Report each line of the entries that includes "Melitose" by copying it.

===== MATERIAL PROVIDED =====

Glutamate metabolism in Nocardia soli Y48
Subsystem of EMBL GEMs Nocardia soli Y48, a genome-scale metabolic model of Nocardia soli Y48. It holds 6 reactions and 9 genes.
The model file names no subsystems; reactions are grouped by the subsystem or pathway that their identifiers have in BiGG, VMH, KEGG or MetaCyc.

reaction | equation | compartment | EC | gene rule | PMID
Glutamine synthetase | ATP + L-Glutamate + Ammonium => ADP + L-Glutamine + H+ + Phosphate | cytosol | 6.3.1.2 | WP_071927990.1 | -
Glutaminase | L-Glutamine + H2O => L-Glutamate + Ammonium | cytosol | 6.3.5.5 | WP_071927846.1 or WP_071931708.1 | -
Glutamate Decarboxylase | L-Glutamate + H+ => 4-Aminobutanoate + CO2 | cytosol | 4.1.1.15 | WP_071926157.1 | -
Glutamate dehydrogenase  NAD | L-Glutamate + H2O + NAD+ => 2-Oxoglutarate + H+ + NADH + Ammonium | cytosol | 1.4.1.4 | WP_071926845.1 or WP_071931431.1 | -
Glutamate dehydrogenase (NADP) | L-Glutamate + H2O + NADP+ <=> 2-Oxoglutarate + H+ + NADPH + Ammonium | cytosol | 1.4.1.4 | WP_071927832.1 or WP_071931431.1 | -
Glutamate synthase (NADPH) | 2-Oxoglutarate + L-Glutamine + H+ + NADPH => 2 L-Glutamate + NADP+ | cytosol | 1.4.1.13 | WP_071925691.1 and WP_071925692.1 | -
AGORA2 Eubacterium rectale ERR1022482: Purine synthesis
Organism: Eubacterium rectale ERR1022482
11 reactions and 9 genes.

1. adenylsuccinate lyase, EC 4.3.2.2
   N6-(1,2-Dicarboxyethyl)-AMP <=> AMP + Fumarate  (cytosol)
   Genes: ERR1022482.contigs.RAST.CDS.1573

2. adenylosuccinate lyase, EC 4.3.2.2
   (S)-2-[5-Amino-1-(5-phospho-D-ribosyl)imidazole-4-carboxamido]succinate <=> 5-Amino-1-(5-Phospho-D-ribosyl)imidazole-4-carboxamide + Fumarate  (cytosol)
   Genes: ERR1022482.contigs.RAST.CDS.1573

3. Phosphoribosylaminoimidazolecarboxamide Formyltransferase, EC 2.1.2.3
   10-Formyltetrahydrofolate + 5-Amino-1-(5-Phospho-D-ribosyl)imidazole-4-carboxamide <=> 5-Formamido-1-(5-phospho-D-ribosyl)imidazole-4-carboxamide + 5,6,7,8-Tetrahydrofolate  (cytosol)
   Genes: ERR1022482.contigs.RAST.CDS.313 and ERR1022482.contigs.RAST.CDS.313

4. IMP Cyclohydrolase, EC 2.1.2.3, 3.5.4.10
   Water + IMP <=> 5-Formamido-1-(5-phospho-D-ribosyl)imidazole-4-carboxamide  (cytosol)
   Genes: ERR1022482.contigs.RAST.CDS.313 and ERR1022482.contigs.RAST.CDS.313

5. Glutamine Phosphoribosyldiphosphate Amidotransferase, EC 2.4.2.14
   L-glutamine + Water + 5-Phospho-alpha-D-ribose 1-diphosphate => L-glutamate + Diphosphate + 5-Phospho-beta-D-ribosylamine  (cytosol)
   Genes: ERR1022482.contigs.RAST.CDS.1574

6. phosphoribosylglycinamide synthetase, EC 6.3.4.13
   ATP + Glycine + 5-Phospho-beta-D-ribosylamine => ADP + N1-(5-Phospho-D-ribosyl)glycinamide + proton + hydrogenphosphate  (cytosol)
   Genes: ERR1022482.contigs.RAST.CDS.280

7. phosphoribosylglycinamide formyltransferase, irreversible, EC 2.1.2.2
   10-Formyltetrahydrofolate + N1-(5-Phospho-D-ribosyl)glycinamide => N2-Formyl-N1-(5-phospho-D-ribosyl)glycinamide + proton + 5,6,7,8-Tetrahydrofolate  (cytosol)
   Genes: ERR1022482.contigs.RAST.CDS.279

8. Phosphoribosylformylglycinamidine Synthase, EC 6.3.5.3
   ATP + N2-Formyl-N1-(5-phospho-D-ribosyl)glycinamide + L-glutamine + Water => ADP + 2-(Formamido)-N1-(5-phospho-D-ribosyl)acetamidine + L-glutamate + proton + hydrogenphosphate  (cytosol)
   Genes: ERR1022482.contigs.RAST.CDS.1585 and unknown gene and ERR1022482.contigs.RAST.CDS.1585

9. phosphoribosylaminoimidazole synthase, EC 6.3.3.1
   ATP + 2-(Formamido)-N1-(5-phospho-D-ribosyl)acetamidine => ADP + 5-amino-1-(5-phospho-D-ribosyl)imidazole + 2 proton + hydrogenphosphate  (cytosol)
   Genes: ERR1022482.contigs.RAST.CDS.278

10. Phosphoribosylaminoimidazole carboxylase, EC 4.1.1.21
   5-amino-1-(5-phospho-D-ribosyl)imidazole + ATP + Bicarbonate => 5-amino-1-(5-phospho-D-ribosyl)imidazole-4-carboxylate + ADP + proton + hydrogenphosphate  (cytosol)
   Genes: unknown gene and ERR1022482.contigs.RAST.CDS.1484

11. phosphoribosylaminoimidazolesuccinocarboxamide synthase, EC 6.3.2.6
   5-amino-1-(5-phospho-D-ribosyl)imidazole-4-carboxylate + L-aspartate + ATP => (S)-2-[5-Amino-1-(5-phospho-D-ribosyl)imidazole-4-carboxamido]succinate + ADP + proton + hydrogenphosphate  (cytosol)
   Genes: ERR1022482.contigs.RAST.CDS.1575

Genes: ERR1022482.contigs.RAST.CDS.1573, ERR1022482.contigs.RAST.CDS.313, ERR1022482.contigs.RAST.CDS.1484, ERR1022482.contigs.RAST.CDS.279, ERR1022482.contigs.RAST.CDS.1574, ERR1022482.contigs.RAST.CDS.280, ERR1022482.contigs.RAST.CDS.278, ERR1022482.contigs.RAST.CDS.1575, ERR1022482.contigs.RAST.CDS.1585
One subsystem of KBase model GCF_000025565.1, a genome-scale metabolic model of Enterobacter cloacae subsp. cloacae ATCC 13047: 13 reactions and 12 genes.
The model file names no subsystems; reactions are grouped by the subsystem or pathway that their identifiers have in BiGG, VMH, KEGG or MetaCyc.

1. ATP:D-tagatose-6-phosphate 1-phosphotransferase, EC 2.7.1.11, 2.7.1.144, 2.7.1.56
   ATP + D-Tagatose 6-phosphate ⇌ ADP + H+ + D-Tagatose 1,6-biphosphate  (cytosol)
   Genes: (ECL_03471 and ECL_03472) or ECL_05061

2. D-tagatose 1,6-bisphosphate D-glyceraldehyde-3-phosphate-lyase (glycerone-phosphate-forming), EC 4.1.2.40
   D-Tagatose 1,6-biphosphate ⇌ Glycerone-phosphate + Glyceraldehyde3-phosphate  (cytosol)
   Genes: ECL_04526

3. 2-dehydro-3-deoxy-D-galactonate-6-phosphate D-glyceraldehyde-3-phosphate-lyase (pyruvate-forming), EC 4.1.2.21, 4.1.2.55
   2-Dehydro-3-deoxy-D-galactonate 6-phosphate ⇌ Pyruvate + Glyceraldehyde3-phosphate  (cytosol)
   Genes: ECL_00010

4. D-Galactonate hydro-lyase, EC 4.2.1.6
   D-Galactonate → H2O + 2-Dehydro-3-deoxy-D-galactonate  (cytosol)
   Genes: ECL_00011

5. ATP:2-dehydro-3-deoxy-galactonokinase, EC 2.7.1.178, 2.7.1.58
   ATP + 2-Dehydro-3-deoxy-D-galactonate ⇌ ADP + H+ + 2-Dehydro-3-deoxy-D-galactonate 6-phosphate  (cytosol)
   Genes: ECL_00009

6. UDPglucose 4-epimerase, EC 5.1.3.2
   UDP-glucose ⇌ UDP-galactose  (cytosol)
   Genes: ECL_02978

7. UDP-D-galactopyranose furanomutase, EC 5.4.99.9
   UDP-galactose ⇌ UDP-D-galacto-1,4-furanose  (cytosol)
   Genes: ECL_03354

8. UTP:alpha-D-galactose-1-phosphate uridylyltransferase, EC 2.7.7.10
   UTP + D-Galactose 1-phosphate ⇌ PPi + UDP-galactose  (cytosol)
   Genes: ECL_02979

9. a-galactosidase (stachyose), EC 3.2.1.22
   H2O + Stachyose → Galactose + Melitose  (cytosol)
   Genes: ECL_05078

10. melibiose galactohydrolase, EC 3.2.1.22
   H2O + Melibiose ⇌ D-Glucose + Galactose  (cytosol)
   Genes: ECL_05078

11. ATP:D-galactose 1-phosphotransferase, EC 2.7.1.6
   ATP + Galactose ⇌ ADP + H+ + D-Galactose 1-phosphate  (cytosol)
   Genes: ECL_02980

12. Raffinose galactohydrolase, EC 3.2.1.22
   H2O + Melitose → Sucrose + Galactose  (cytosol)
   Genes: ECL_05078

13. rxn03838, EC 3.2.1.22
   H2O + Manninotriose → Galactose + Melibiose  (cytosol)
   Genes: ECL_05078

Genes: ECL_03471, ECL_03472, ECL_05061, ECL_00011, ECL_02978, ECL_00009, ECL_04526, ECL_03354, ECL_05078, ECL_02979, ECL_00010, ECL_02980

Subsystem: Galactose metabolism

=====

● ANSWER SECTION:
   H2O + Stachyose → Galactose + Melitose  (cytosol)
   H2O + Melitose → Sucrose + Galactose  (cytosol)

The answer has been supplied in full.